En ese momento se produjo la fractura total de la caja de transmisión. Instantáneamente los galones de aceite lubricante se convirtieron en una nube grasosa detrás del cubo del rotor, y los delicados engranajes empezaron a romperse unos a otros. En el panel de mando se encendió una luz intermitente de alarma. Marcks y el copiloto de inmediato tendieron las manos para cortar la potencia a los tres motores. No hubo tiempo suficiente. La transmisión pareció inmovilizarse, pero la potencia de los tres motores la destrozó. Los pedazos irregulares atravesaron sus alojamientos de seguridad y desgarraron la parte anterior de la aeronave. El movimiento del rotor hizo girar sin control el fuselaje del Stallion, mientras caía rápidamente. Dos de los hombres ubicados atrás, que habían soltado sus cinturones de seguridad, fueron desprendidos de sus asientos y rodaron hacia delante.

—MAYDAY MAYDAY MAYDAY,[15] aquí, Juliet 6 —llamó el copiloto. El cuerpo del capitán Marcks estaba caído sobre los mandos, con una mancha oscura en la parte posterior del cuello—. Nos caemos, nos caemos. MAYDAY MAYDAY MAYDAY.

EL copiloto estaba tratando de hacer algo. El rotor principal seguía girando lentamente sin potencia, demasiado lentamente. El desacople automático, que debió haberle permitido efectuar la autodetonación y con eso lograr un vestigio de control, había fallado. Sus manos eran prácticamente inútiles, y estaba a punto de tener una abrupta caída en el océano negro. El impacto se produjo veinte segundos después. Luchó antes con lo poco que tenía de mandos en el rotor de cola para hacer girar el helicóptero. Lo consiguió, pero era demasiado tarde.

Harrier 2-0.

No era la primera vez que Parker veía morir a hombres. Él mismo había quitado una vida después de lanzar un misil Sidewinder hacia un caza Dagger argentino. No había sido agradable. Eso fue peor. Mientras observaba, el grupo motor en la corcova del Super Stallion estalló en una lluvia de chispas. No hubo fuego como tal, lo que ciertamente no les sirvió de mucho. Parker miraba e intentó transmitir su voluntad para que la nariz del Stallion subiera, y así fue, pero no lo suficiente. La aeronave golpeó con fuerza en el agua. El fuselaje se quebró por la mitad. La parte frontal se hundió de inmediato, pero la posterior pareció flotar durante unos pocos segundos como una bañera, hasta que empezó a llenarse de agua. Según la imagen presentada por el equipo infrarrojo, nadie logró salir antes de que se hundiera.

—Sentry, Sentry, ¿vio eso?, cambio.

—Recibido, visto, Harrier. Estamos llamando a búsqueda y rescate en este momento. ¿Puede orbitar?

—Afirmativo, podemos quedarnos aquí. —Parker controló el combustible—. Nueve-cero minutos. Quedo atento. —Parker bajó el morro de su avión y encendió las luces de aterrizaje. Se encendió también el sistema de TV de luz baja—. ¿Vio eso, Ian? —preguntó al subteniente.

—Creo que se movió.

—Sentry, Sentry, tenemos un posible sobreviviente en el agua. Comunique al Invincible que envíe aquí de inmediato un Sea King.
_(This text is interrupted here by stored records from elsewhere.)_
Aromatic Compounds Degradation, B Ketoadipate pathway in Sulfitobacter guttiformis KCTC 32187
Subsystem of EMBL GEMs Sulfitobacter guttiformis KCTC 32187, a genome-scale metabolic model of Sulfitobacter guttiformis KCTC 32187. It holds 6 reactions and 6 genes.
The model file names no subsystems; reactions are grouped by the subsystem or pathway that their identifiers have in BiGG, VMH, KEGG or MetaCyc.

1. 4 hydroxybenzoate NADPHoxygen oxidoreductase  3 hydroxylating (4HBHYOX), EC 1.14.13.33
   4-Hydroxybenzoate + H+ + Nicotinamide adenine dinucleotide phosphate - reduced + O2 -> H2O + Nicotinamide adenine dinucleotide phosphate + 3,4-Dihydroxybenzoate  (cytosol)
   Genes: WP_025061795.1

2. Protocatechuate 3 4 dioxygenase (PCADYOX), EC 1.13.11.3
   O2 + 3,4-Dihydroxybenzoate -> 2 H+ + Cis,cis-Butadiene-1,2,4-tricarboxylate  (cytosol)
   Genes: WP_025061793.1 and WP_025061794.1

3. MUCCY kt (MUCCY_kt), EC 5.5.1.2
   H+ + Cis,cis-Butadiene-1,2,4-tricarboxylate -> 4-Carboxymuconolactone  (cytosol)
   Genes: WP_025063206.1

4. 4CMLCL kt (4CMLCL_kt), EC 4.1.1.44
   H+ + 4-Carboxymuconolactone -> CO2 + 5-Oxo-4,5-dihydrofuran-2-acetate  (cytosol)
   Genes: WP_025063205.1

5. 3-oxoadipate enol-lactone hydrolase (OXOAEL), EC 3.1.1.24
   H2O + 5-Oxo-4,5-dihydrofuran-2-acetate -> H+ + 3-Oxoadipate  (cytosol)
   Genes: WP_025063204.1

6. 3-oxoadipate CoA-transferase (3OADPCOAT), EC 2.8.3.6
   Succinyl-CoA + 3-Oxoadipate -> 3-Oxoadipyl-CoA + Succinate  (cytosol)

Genes: WP_025063205.1, WP_025061795.1, WP_025063206.1, WP_025063204.1, WP_025061793.1, WP_025061794.1
A KEGG organism pathway
Organism: Sporomusa carbonis (Prokaryotes > Bacteria > other Bacillota > Sporomusa)

## Reactions
  2,4-Diamino-6-nitrotoluene <=> 2,4-Diamino-6-hydroxylaminotoluene (R08034, EC 1.12.99.6, 1.2.7.1, 1.2.7.4). Catalysed by pyruvate ferredoxin oxidoreductase alpha subunit: porA (SCACP_34090); pyruvate ferredoxin oxidoreductase beta subunit: SCACP_34080; pyruvate ferredoxin oxidoreductase delta subunit: SCACP_10020, napF_3 (SCACP_34100); pyruvate ferredoxin oxidoreductase gamma subunit: padE_2 (SCACP_34110); anaerobic carbon-monoxide dehydrogenase iron sulfur subunit: cooF (SCACP_37280); anaerobic carbon-monoxide dehydrogenase catalytic subunit: cooS2 (SCACP_07220), cooS1_1 (SCACP_07420), SCACP_12860, cooS1_2 (SCACP_37270), cooS1_3 (SCACP_40470); hydrogenase large subunit: hoxG (SCACP_14260), SCACP_37710; hydrogenase small subunit: hoxK (SCACP_14250), SCACP_37720.

Name of this pathway: Nitrotoluene degradation - Sporomusa carbonis
KEGG pathway scao00633
Class: Metabolism > Xenobiotics biodegradation and metabolism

Voy a bajar más para investigar. Le informaré.

—Comprendido eso, Harrier 2-0. Su comandante informa que ya está saliendo un helicóptero. Cambio y corto.
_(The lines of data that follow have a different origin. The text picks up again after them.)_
Terpenoid backbone biosynthesis - Pseudopodoces humilis (Tibetan ground-tit)
KEGG pathway phi00900
Organism: Pseudopodoces humilis (Tibetan ground-tit) (Eukaryotes > Animals > Birds > Passeriformes)
Class: Metabolism > Metabolism of terpenoids and polyketides

Terpenoids, also known as isoprenoids, are a large class of natural products consisting of isoprene (C5) units. There are two biosynthetic pathways, the mevalonate pathway and the non-mevalonate pathway or the MEP/DOXP pathway, for the terpenoid building blocks: isopentenyl diphosphate (IPP) and dimethylallyl diphosphate (DMAPP). The action of prenyltransferases then generates higher-order building blocks: geranyl diphosphate (GPP), farsenyl diphosphate (FPP), and geranylgeranyl diphosphate (GGPP), which are the precursors of monoterpenoids (C10), sesquiterpenoids (C15), and diterpenoids (C20), respectively. Condensation of these building blocks gives rise to the precursors of sterols (C30) and carotenoids (C40). The MEP/DOXP pathway is absent in higher animals and fungi, but in green plants the MEP/DOXP and mevalonate pathways co-exist in separate cellular compartments. The MEP/DOXP pathway, operating in the plastids, is responsible for the formation of essential oil monoterpenes and linalyl acetate, some sesquiterpenes, diterpenes, and carotenoids and phytol. The mevalonate pathway, operating in the cytosol, gives rise to triterpenes, sterols, and most sesquiterpenes.

C5 isoprenoid biosynthesis, mevalonate pathway (module M00095, complete in this genome):
1. Acetyl-CoA <=> Acetoacetyl-CoA. 2 Acetyl-CoA <=> CoA + Acetoacetyl-CoA (R00238, EC 2.3.1.9). Catalysed by acetyl-CoA C-acetyltransferase: ACAT1 (102099192), ACAT2 (102105412).
2. Acetoacetyl-CoA + Acetyl-CoA => (S)-3-Hydroxy-3-methylglutaryl-CoA. (S)-3-Hydroxy-3-methylglutaryl-CoA + CoA <=> Acetyl-CoA + H2O + Acetoacetyl-CoA (R01978, EC 2.3.3.10). Catalysed by hydroxymethylglutaryl-CoA synthase: HMGCS1 (102100699), HMGCS2 (102109677).
3. (S)-3-Hydroxy-3-methylglutaryl-CoA => (R)-Mevalonate. (R)-Mevalonate + CoA + 2 NADP+ <=> (S)-3-Hydroxy-3-methylglutaryl-CoA + 2 NADPH + 2 H+ (R02082, EC 1.1.1.34). Catalysed by hydroxymethylglutaryl-CoA reductase (NADPH): HMGCR (102101959).
4. (R)-Mevalonate => (R)-5-Phosphomevalonate. ATP + (R)-Mevalonate <=> ADP + (R)-5-Phosphomevalonate (R02245, EC 2.7.1.36). Catalysed by mevalonate kinase: MVK (102105011).
5. (R)-5-Phosphomevalonate => (R)-5-Diphosphomevalonate. ATP + (R)-5-Phosphomevalonate <=> ADP + (R)-5-Diphosphomevalonate (R03245, EC 2.7.4.2). Catalysed by phosphomevalonate kinase: PMVK (102106340).
6. (R)-5-Diphosphomevalonate => Isopentenyl diphosphate. ATP + (R)-5-Diphosphomevalonate <=> ADP + Orthophosphate + Isopentenyl diphosphate + CO2 (R01121, EC 4.1.1.33). Catalysed by diphosphomevalonate decarboxylase: MVD (102108837).
7. Isopentenyl diphosphate <=> Dimethylallyl diphosphate (R01123, EC 5.3.3.2). Catalysed by isopentenyl-diphosphate Delta-isomerase: IDI1 (102100807).

C10-C20 isoprenoid biosynthesis, non-plant eukaryotes (module M00367, complete in this genome):
1. Dimethylallyl diphosphate + Isopentenyl diphosphate => Geranyl diphosphate. Dimethylallyl diphosphate + Isopentenyl diphosphate <=> Diphosphate + Geranyl diphosphate (R01658, EC 2.5.1.1). Catalysed by farnesyl diphosphate synthase: FDPS (102110858); geranylgeranyl diphosphate synthase, type III: GGPS1 (102113480).
2. Geranyl diphosphate + Isopentenyl diphosphate => trans,trans-Farnesyl diphosphate. Geranyl diphosphate + Isopentenyl diphosphate <=> Diphosphate + trans,trans-Farnesyl diphosphate (R02003, EC 2.5.1.10). Catalysed by farnesyl diphosphate synthase: FDPS; geranylgeranyl diphosphate synthase, type III: GGPS1.
3. trans,trans-Farnesyl diphosphate + Isopentenyl diphosphate => Geranylgeranyl diphosphate. trans,trans-Farnesyl diphosphate + Isopentenyl diphosphate <=> Diphosphate + Geranylgeranyl diphosphate (R02061, EC 2.5.1.29). Catalysed by geranylgeranyl diphosphate synthase, type III: GGPS1.

Further reactions:
* trans,trans-Farnesyl diphosphate => ditrans,polycis-Polyprenyl diphosphate. trans,trans-Farnesyl diphosphate + n Isopentenyl diphosphate <=> ditrans,polycis-Polyprenyl diphosphate + n Diphosphate (R05556, EC 2.5.1.87). Catalysed by ditrans,polycis-polyprenyl diphosphate synthase: DHDDS (102105638); dehydrodolichyl diphosphate syntase complex subunit NUS1: NUS1 (102108008).
* trans,trans-Farnesyl diphosphate => all-trans-Decaprenyl diphosphate. trans,trans-Farnesyl diphosphate + 7 Isopentenyl diphosphate <=> all-trans-Decaprenyl diphosphate + 7 Diphosphate (R09249, EC 2.5.1.91). Catalysed by decaprenyl-diphosphate synthase subunit 1: PDSS1 (102102362); decaprenyl-diphosphate synthase subunit 2: PDSS2 (102114098).
* trans,trans-Farnesyl diphosphate => S-Farnesyl protein. trans,trans-Farnesyl diphosphate + Protein-cysteine <=> S-Farnesyl protein + Diphosphate (R09844, EC 2.5.1.58). Catalysed by protein farnesyltransferase subunit beta: FNTB (102102894); protein farnesyltransferase/geranylgeranyltransferase type-1 subunit alpha: FNTA (102111175).
* S-Farnesyl protein => Protein C-terminal S-farnesyl-L-cysteine. S-Farnesyl protein + H2O <=> Protein C-terminal S-farnesyl-L-cysteine + Peptide (R09845, EC 3.4.24.84). Catalysed by STE24 endopeptidase: ZMPSTE24 (102109318); intramembrane prenyl-peptidase: RCE1 (102105034).
* Protein C-terminal S-farnesyl-L-cysteine => Protein C-terminal S-farnesyl-L-cysteine methyl ester. S-Adenosyl-L-methionine + Protein C-terminal S-farnesyl-L-cysteine <=> S-Adenosyl-L-homocysteine + Protein C-terminal S-farnesyl-L-cysteine methyl ester (R04496, EC 2.1.1.100). Catalysed by protein-S-isoprenylcysteine O-methyltransferase: ICMT (102099231).
* Farnesylcysteine => 2-trans,6-trans-Farnesal. Farnesylcysteine + Oxygen + H2O <=> 2-trans,6-trans-Farnesal + L-Cysteine + Hydrogen peroxide (R09562, EC 1.8.3.5, 1.8.3.6). Catalysed by prenylcysteine oxidase / farnesylcysteine lyase: PCYOX1 (102109379).

Compounds on the map:
Pyruvate; Acetyl-CoA; D-Glyceraldehyde 3-phosphate; Isopentenyl diphosphate; Dimethylallyl diphosphate; Acetoacetyl-CoA; Geranyl diphosphate; Geranylgeranyl diphosphate; (S)-3-Hydroxy-3-methylglutaryl-CoA; (R)-Mevalonate; trans,trans-Farnesyl diphosphate; (R)-5-Phosphomevalonate; (2E,6E)-Farnesol; (R)-5-Diphosphomevalonate; all-trans-Hexaprenyl diphosphate; cis-1,4-Polyisoprene; 2-trans,6-trans-Farnesal; all-trans-Nonaprenyl diphosphate; all-trans-Octaprenyl diphosphate; all-trans-Heptaprenyl diphosphate; all-trans-Pentaprenyl diphosphate; Protein C-terminal S-farnesyl-L-cysteine; di-trans,poly-cis-Undecaprenyl diphosphate; Protein C-terminal S-farnesyl-L-cysteine methyl ester; Phytyl diphosphate; ditrans,polycis-Polyprenyl diphosphate; Polyprenol; 2-C-Methyl-D-erythritol 4-phosphate; 4-(Cytidine 5'-diphospho)-2-C-methyl-D-erythritol; 2-Phospho-4-(cytidine 5'-diphospho)-2-C-methyl-D-erythritol; 1-Deoxy-D-xylulose 5-phosphate; 2-C-Methyl-D-erythritol 2,4-cyclodiphosphate; 1-Hydroxy-2-methyl-2-butenyl 4-diphosphate; Isoprene; 2-cis,6-trans-Farnesyl diphosphate; all-trans-Decaprenyl diphosphate; trans,octacis-Decaprenyl diphosphate; Farnesylcysteine; 2-cis,6-cis-Farnesyl diphosphate; tritrans,heptacis-Undecaprenyl diphosphate; trans,polycis-Polyprenyl diphosphate; S-Farnesyl protein; trans,trans-Farnesyl phosphate; Isopentenyl phosphate; (R)-Mevalonate 3-phosphate; (R)-Mevalonate 3,5-bisphosphate; trans-Anhydromevalonate 5-phosphate

Modules complete in this genome:
* C10-C20 isoprenoid biosynthesis, non-plant eukaryotes (M00367)
* C5 isoprenoid biosynthesis, mevalonate pathway (M00095)

Related pathways:
* Glycolysis / Gluconeogenesis; Steroid biosynthesis; Ubiquinone and other terpenoid-quinone biosynthesis; Cysteine and methionine metabolism; N-Glycan biosynthesis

El Sea King de la Marina Real llegó en veinticinco minutos. Un médico, vestido con traje de goma, saltó al agua para poner una cuerda alrededor del único sobreviviente. No había otros, tampoco restos de helicóptero, sólo una mancha de combustible para jet, que se evaporaba lentamente en el aire frío. Un segundo helicóptero continuó la búsqueda mientras el primero volaba rápidamente hacia el portaaviones.

El Invincible.

Ryan observaba desde el puente cuando los enfermeros llevaron la camilla al interior de la isla. Otro tripulante apareció un momento más tarde, con una cartera.

—Tenía esto, señor. Es un teniente de fragata, de nombre Dwyer. Una pierna y varias costillas rotas. Se encuentra mal, almirante.
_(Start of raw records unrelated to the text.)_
EMBL GEMs Elioraea tepidiphila DSM 17972: Glutamate metabolism
Organism: Elioraea tepidiphila DSM 17972
3 reactions and 4 genes.
The model file names no subsystems; reactions are grouped by the subsystem or pathway that their identifiers have in BiGG, VMH, KEGG or MetaCyc.

1. Glutamine synthetase (GLNS), EC 6.3.1.2
   ATP + L-Glutamate + Ammonium -> ADP + L-Glutamine + H+ + Phosphate  (cytosol)
   Genes: WP_026299535.1

2. Glutamate synthase (NADPH) (GLUSy), EC 1.4.1.13
   2-Oxoglutarate + L-Glutamine + H+ + Nicotinamide adenine dinucleotide phosphate - reduced -> 2 L-Glutamate + Nicotinamide adenine dinucleotide phosphate  (cytosol)
   Genes: WP_019015137.1 and WP_035575250.1

3. Glutamate dehydrogenase  NAD (GLUDxi), EC 1.4.1.4
   L-Glutamate + H2O + Nicotinamide adenine dinucleotide -> 2-Oxoglutarate + H+ + Nicotinamide adenine dinucleotide - reduced + Ammonium  (cytosol)
   Genes: WP_019013425.1

Genes: WP_026299535.1, WP_019013425.1, WP_019015137.1, WP_035575250.1
Nitrogen metabolism - Lacinutrix sp. Bg11-31
KEGG pathway laci00910
Organism: Lacinutrix sp. Bg11-31 (Prokaryotes > Bacteria > Bacteroidota > Lacinutrix)
Class: Metabolism > Energy metabolism

The biological process of the nitrogen cycle is a complex interplay among different microorganisms catalyzing different reactions, where nitrogen is found in various oxidation states ranging from +5 in nitrate to -3 in ammonia. The core nitrogen cycle involves four reduction pathways and two oxidation pathways. Nitrogen fixation is the process of reducing atmospheric molecular nitrogen to ammonia, a biologically useful reduced form incorporated into amino acids and other vital compounds. The ability of fixing atmospheric nitrogen by the nitrogenase enzyme complex is present in restricted prokaryotes (diazotrophs). The other reduction pathways are assimilatory nitrate reduction and dissimilatory nitrate reduction both for conversion to ammonia, and denitrification. Denitrification is a respiration in which nitrate or nitrite is reduced as a terminal electron acceptor under low oxygen or anoxic conditions, producing gaseous nitrogen compounds (N2, NO and N2O) to the atmosphere. The two oxidation pathways are nitrification and anaerobic ammonium oxidation (anammox). Nitrification is the oxidation of ammonia (NH3) with oxygen into nitrite followed by the oxidation of nitrite into nitrate. The first step is performed by ammonia-oxidizing microorganisms (e.g., Nitrosomonas and Nitrosococcus) and the second step by nitrite-oxidizing microorganisms (e.g., Nitrobacter). Anammox is a biochemical process of oxidizing ammonium (NH4+) into dinitrogen gas (N2) using nitrite as an electron acceptor. It occurs in the anammoxosome, a membrane bound compartment inside the cytoplasm, of anammox bacteria (e.g., Planctomycetes).

## Denitrification, nitrate => nitrogen (module M00529, partly present)
Step 1: Nitrate <=> Nitrite. Reaction R00798. No gene of this genome is placed on this step.
Step 2: Nitrite => Nitric oxide. Nitric oxide + H2O + Ferricytochrome c <=> Nitrite + Ferrocytochrome c + H+ (R00783, EC 1.7.2.1). Catalysed by nitrite reductase (NO-forming): nirK (CW733_03040). Alternatively: Nitric oxide + H2O + Oxidized azurin <=> Nitrite + Reduced azurin + H+ (R00785, EC 1.7.2.1). Catalysed by nitrite reductase (NO-forming): nirK.
Step 3: Nitric oxide => Nitrous oxide. 2 Nitric oxide + 2 Ferrocytochrome c + 2 H+ <=> Nitrous oxide + 2 Ferricytochrome c + H2O (R00294, EC 1.7.2.5). Catalysed by nitric oxide reductase subunit C: CW733_03055; nitric oxide reductase subunit B: CW733_03060.
Step 4: Nitrous oxide => Nitrogen. Nitrogen + 2 Ferricytochrome c + H2O <=> Nitrous oxide + 2 Ferrocytochrome c + 2 H+ (R02804, EC 1.7.2.4). Catalysed by nitrous-oxide reductase: CW733_11055.

## Further reactions
* Ammonia => L-Glutamine. ATP + L-Glutamate + Ammonia <=> ADP + Orthophosphate + L-Glutamine (R00253, EC 6.3.1.2). Catalysed by glutamine synthetase: CW733_08860, CW733_08865.
* L-Glutamate <=> Ammonia. L-Glutamate + NADP+ + H2O <=> 2-Oxoglutarate + Ammonia + NADPH + H+ (R00248, EC 1.4.1.13, 1.4.1.4). Catalysed by glutamate dehydrogenase (NADP+): CW733_13470; glutamate synthase (NADPH) large chain: CW733_10155; glutamate synthase (NADPH) small chain: gltD (CW733_10160).
* L-Glutamine => L-Glutamate. 2 L-Glutamate + NADP+ <=> L-Glutamine + 2-Oxoglutarate + NADPH + H+ (R00114, EC 1.4.1.13). Catalysed by glutamate synthase (NADPH) large chain: CW733_10155; glutamate synthase (NADPH) small chain: gltD.
* CO2 => HCO3-. HCO3- + H+ <=> CO2 + H2O (R10092, EC 4.2.1.1). Catalysed by carbonic anhydrase: CW733_12190, CW733_12205.
* 2-Nitropropane => Nitrite. Ethylnitronate + Oxygen + Reduced FMN <=> Acetaldehyde + Nitrite + FMN + H2O (R00025, EC 1.13.12.16). Catalysed by nitronate monooxygenase: CW733_03525.
* Nitrile => Ammonia. Nitrile + 2 H2O <=> Carboxylate + Ammonia (R00540, EC 3.5.5.1). Catalysed by nitrilase: CW733_10420.
Organism: Homo sapiens

Components:
CNGA4 (Cyclic nucleotide-gated channel alpha-4, UniProt Q8IV77)
TRPM4 (Transient receptor potential cation channel subfamily M member 4, UniProt Q8TD43)

hu.MAP: huMAP3_07829.1
Evidence: machine learning method evidence used in automatic assertion (ECO:0008004)

Complex: Predicted complex CNGA4-TRPM4
Complex Portal accession: CPX-17401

—Gracias. —White tomó la cartera—. ¿Alguna posibilidad de que haya otros sobrevivientes?

El marino sacudió la cabeza.

—No hay posibilidad, señor. El Sikorski se debe de haber hundido como una piedra. —Miró a Ryan—. Lo siento, señor.

—Gracias —dijo Ryan con un movimiento de cabeza.

—Norfolk está en la radio, almirante —dijo un oficial de comunicaciones.

—Vamos, Jack. —El almirante White le entregó la cartera e indicó el camino hacia la sala de comunicaciones.

—El helicóptero cayó al mar. Tenemos un sobreviviente al que están atendiendo en este momento —dijo Ryan por la radio. Hubo un momento de silencio.

—¿Quién es?

—El nombre es Dwyer. Lo llevaron directamente a la enfermería, almirante. No podrá actuar por un tiempo. Infórmelo a Washington. Cualquiera que haya sido la operación planeada, tendremos que pensarla de nuevo.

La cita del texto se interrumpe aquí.